# TASK INSTRUCTIONS
Print all the entries exactly.

Saved data entries:
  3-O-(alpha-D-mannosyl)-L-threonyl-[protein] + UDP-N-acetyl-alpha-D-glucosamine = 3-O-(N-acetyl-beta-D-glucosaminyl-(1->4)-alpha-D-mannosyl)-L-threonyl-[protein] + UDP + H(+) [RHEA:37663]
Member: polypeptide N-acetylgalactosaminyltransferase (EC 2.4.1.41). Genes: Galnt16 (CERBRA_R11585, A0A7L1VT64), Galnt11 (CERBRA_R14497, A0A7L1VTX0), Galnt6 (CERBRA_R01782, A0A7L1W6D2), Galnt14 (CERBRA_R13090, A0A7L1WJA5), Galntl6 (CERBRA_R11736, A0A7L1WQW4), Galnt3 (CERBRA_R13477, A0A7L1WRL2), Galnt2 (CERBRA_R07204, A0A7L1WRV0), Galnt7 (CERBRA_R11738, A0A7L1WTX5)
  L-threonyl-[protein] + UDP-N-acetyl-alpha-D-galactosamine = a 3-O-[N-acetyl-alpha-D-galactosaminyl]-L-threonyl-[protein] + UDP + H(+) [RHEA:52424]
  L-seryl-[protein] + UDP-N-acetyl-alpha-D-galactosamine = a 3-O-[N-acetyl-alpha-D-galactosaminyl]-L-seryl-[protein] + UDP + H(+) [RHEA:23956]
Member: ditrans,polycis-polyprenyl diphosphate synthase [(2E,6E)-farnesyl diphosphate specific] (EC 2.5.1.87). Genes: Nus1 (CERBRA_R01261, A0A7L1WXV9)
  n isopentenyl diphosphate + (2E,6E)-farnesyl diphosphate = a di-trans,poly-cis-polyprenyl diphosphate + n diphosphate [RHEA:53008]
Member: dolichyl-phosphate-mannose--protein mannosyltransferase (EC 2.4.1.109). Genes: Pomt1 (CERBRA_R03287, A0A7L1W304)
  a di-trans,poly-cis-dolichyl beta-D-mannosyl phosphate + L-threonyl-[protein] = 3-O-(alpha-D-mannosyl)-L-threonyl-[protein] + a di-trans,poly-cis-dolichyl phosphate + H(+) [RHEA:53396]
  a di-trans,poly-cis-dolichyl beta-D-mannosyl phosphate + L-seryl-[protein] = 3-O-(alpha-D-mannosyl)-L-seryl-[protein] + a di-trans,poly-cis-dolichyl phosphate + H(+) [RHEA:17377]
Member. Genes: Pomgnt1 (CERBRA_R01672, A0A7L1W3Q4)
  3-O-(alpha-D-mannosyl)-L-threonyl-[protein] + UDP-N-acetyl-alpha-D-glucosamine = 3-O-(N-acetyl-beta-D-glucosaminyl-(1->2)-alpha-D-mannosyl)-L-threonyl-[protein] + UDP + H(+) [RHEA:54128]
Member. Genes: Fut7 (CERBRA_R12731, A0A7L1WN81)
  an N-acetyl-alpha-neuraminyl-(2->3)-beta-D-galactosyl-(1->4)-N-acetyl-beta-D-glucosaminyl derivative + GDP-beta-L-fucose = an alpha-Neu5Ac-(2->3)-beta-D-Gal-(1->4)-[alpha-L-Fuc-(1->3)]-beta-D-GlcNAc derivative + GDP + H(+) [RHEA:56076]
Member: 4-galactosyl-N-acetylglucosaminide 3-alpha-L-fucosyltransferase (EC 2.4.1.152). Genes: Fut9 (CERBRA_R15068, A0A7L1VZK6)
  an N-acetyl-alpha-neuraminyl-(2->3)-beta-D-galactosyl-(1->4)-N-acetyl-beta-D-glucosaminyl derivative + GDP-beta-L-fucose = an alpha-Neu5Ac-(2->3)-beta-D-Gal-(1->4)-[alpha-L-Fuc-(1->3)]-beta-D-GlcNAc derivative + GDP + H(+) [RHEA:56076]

# RESPONSE
  3-O-(alpha-D-mannosyl)-L-threonyl-[protein] + UDP-N-acetyl-alpha-D-glucosamine = 3-O-(N-acetyl-beta-D-glucosaminyl-(1->4)-alpha-D-mannosyl)-L-threonyl-[protein] + UDP + H(+) [RHEA:37663]
Member: polypeptide N-acetylgalactosaminyltransferase (EC 2.4.1.41). Genes: Galnt16 (CERBRA_R11585, A0A7L1VT64), Galnt11 (CERBRA_R14497, A0A7L1VTX0), Galnt6 (CERBRA_R01782, A0A7L1W6D2), Galnt14 (CERBRA_R13090, A0A7L1WJA5), Galntl6 (CERBRA_R11736, A0A7L1WQW4), Galnt3 (CERBRA_R13477, A0A7L1WRL2), Galnt2 (CERBRA_R07204, A0A7L1WRV0), Galnt7 (CERBRA_R11738, A0A7L1WTX5)
  L-threonyl-[protein] + UDP-N-acetyl-alpha-D-galactosamine = a 3-O-[N-acetyl-alpha-D-galactosaminyl]-L-threonyl-[protein] + UDP + H(+) [RHEA:52424]
  L-seryl-[protein] + UDP-N-acetyl-alpha-D-galactosamine = a 3-O-[N-acetyl-alpha-D-galactosaminyl]-L-seryl-[protein] + UDP + H(+) [RHEA:23956]
Member: ditrans,polycis-polyprenyl diphosphate synthase [(2E,6E)-farnesyl diphosphate specific] (EC 2.5.1.87). Genes: Nus1 (CERBRA_R01261, A0A7L1WXV9)
  n isopentenyl diphosphate + (2E,6E)-farnesyl diphosphate = a di-trans,poly-cis-polyprenyl diphosphate + n diphosphate [RHEA:53008]
Member: dolichyl-phosphate-mannose--protein mannosyltransferase (EC 2.4.1.109). Genes: Pomt1 (CERBRA_R03287, A0A7L1W304)
  a di-trans,poly-cis-dolichyl beta-D-mannosyl phosphate + L-threonyl-[protein] = 3-O-(alpha-D-mannosyl)-L-threonyl-[protein] + a di-trans,poly-cis-dolichyl phosphate + H(+) [RHEA:53396]
  a di-trans,poly-cis-dolichyl beta-D-mannosyl phosphate + L-seryl-[protein] = 3-O-(alpha-D-mannosyl)-L-seryl-[protein] + a di-trans,poly-cis-dolichyl phosphate + H(+) [RHEA:17377]
Member. Genes: Pomgnt1 (CERBRA_R01672, A0A7L1W3Q4)
  3-O-(alpha-D-mannosyl)-L-threonyl-[protein] + UDP-N-acetyl-alpha-D-glucosamine = 3-O-(N-acetyl-beta-D-glucosaminyl-(1->2)-alpha-D-mannosyl)-L-threonyl-[protein] + UDP + H(+) [RHEA:54128]
Member. Genes: Fut7 (CERBRA_R12731, A0A7L1WN81)
  an N-acetyl-alpha-neuraminyl-(2->3)-beta-D-galactosyl-(1->4)-N-acetyl-beta-D-glucosaminyl derivative + GDP-beta-L-fucose = an alpha-Neu5Ac-(2->3)-beta-D-Gal-(1->4)-[alpha-L-Fuc-(1->3)]-beta-D-GlcNAc derivative + GDP + H(+) [RHEA:56076]
Member: 4-galactosyl-N-acetylglucosaminide 3-alpha-L-fucosyltransferase (EC 2.4.1.152). Genes: Fut9 (CERBRA_R15068, A0A7L1VZK6)
  an N-acetyl-alpha-neuraminyl-(2->3)-beta-D-galactosyl-(1->4)-N-acetyl-beta-D-glucosaminyl derivative + GDP-beta-L-fucose = an alpha-Neu5Ac-(2->3)-beta-D-Gal-(1->4)-[alpha-L-Fuc-(1->3)]-beta-D-GlcNAc derivative + GDP + H(+) [RHEA:56076]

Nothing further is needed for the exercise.